Eliminate under and overstaffing to take control of your labor budget
Ranging from 25-35% of sales, labor is not only one of the largest expenses a restaurant faces, but often the most unstable due to staffing issues. Understaffed shifts mean hefty overtime fees, burnt out employees and missed sales opportunities. In fact, according to Fourth’s internal data, restaurants lose an average of 10-25% of gross revenue per location when not staffed properly to meet demand. On the flipside, overstaffed shifts mean wasted labor dollars and unhappy servers.

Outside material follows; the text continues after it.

Automatic matches of the figure's words to Homo sapiens gene names (unchecked): NCOR2, RUNX1, SUMO1, SOX6, CBX4, PML, HNRNPH2, PIAS4, SUMO3, MATR3, TARDBP, PIAS2, HNRNPF, TCERG1, CHD3, HNRNPUL1, PCBP2, ATN1, NAB2, NXF2, NXF2B, SOX10, RAD54L2

Caption: Ingenuity Pathway Analysis (IPA) was performed with proteins where SUMO3 conjugation was 2- or more fold up-regulated in any gel slice. The most significant pathway identified by IPA covers proteins playing key roles in post-translational protein modifications, gene expression and cell cycle control.
Paper: Analysis of oxygen/glucose-deprivation-induced changes in SUMO3 conjugation using SILAC-based quantitative proteomics. Wei Yang, et al. J Proteome Res. ;11(2):1108-1117. PMC3628696, F5
Pathway figure: Ingenuity Pathway Analysis (IPA) was performed with proteins where SUMO3 conjugation was 2- or more fold up-regulated in any gel slice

The best attribute of AI forecasting is its ability to continuously learn and improve its algorithm, creating a highly personalized forecasting model executed at scale. Overtime, this model can systematically eliminate inefficiencies like under and overstaffing. With the ability to create unique algorithms for every location, GM’s will have all the necessary insights to build schedules based off demand, consistently deploying the right people at the right time, every shift. And when you staff to meet demand, you not only regain control of your labor budget location by location but will also see improvements in overall sales and customer satisfaction rates. Best of all, this can all be realized without requiring additional manpower.
Give managers the gift of time
In an industry agnostic transformation, organizations across the United States have begun calling their HR teams “People Operations.” Signifying a prioritized effort to better meet the rapidly evolving expectations of employees, People Ops is about ensuring your employees have the necessary tools, resources and support to develop their wellbeing and competencies. And while you may initially relate People Ops initiatives to providing in-demand employee benefits like earned wage access or tuition reimbursement, it should also extend into your tech stack. The best restaurant technology should not only contribute to your revenue and performance goals, but your retention goals as well.
1 in 2 workers in the food service and hospitality industry quit because of burnout, while 48% of food service managers’ report feeling burnt out on a daily basis. AI forecasting can greatly reduce the number of administrative burdens falling on frontline managers. When used in tandem with automated employee scheduling tools and labor optimization, managers can create fully optimized and compliant schedules in minutes rather than hours. This means less time in the back office and more time pursuing the work they love like creating memorable guest experiences or strategic promotions.
This drastically improves the hourly employee experience, as well, effectively eliminating burnout from understaffing or “bore-out” from overstaffing. And as all restaurant operators know, employee engagement and happiness directly influence retention rates and guest experiences.
According to the National Restaurant Association's 2023 State of the Restaurant Industry report, more than 40% of operators are planning to invest in technology this year to help combat rising costs. While there’s a plethora of technology, in and out of the world of artificial intelligence, I highly encourage operators to take control of their labor budgets, empower frontline managers and conquer every shift with AI-powered forecasting.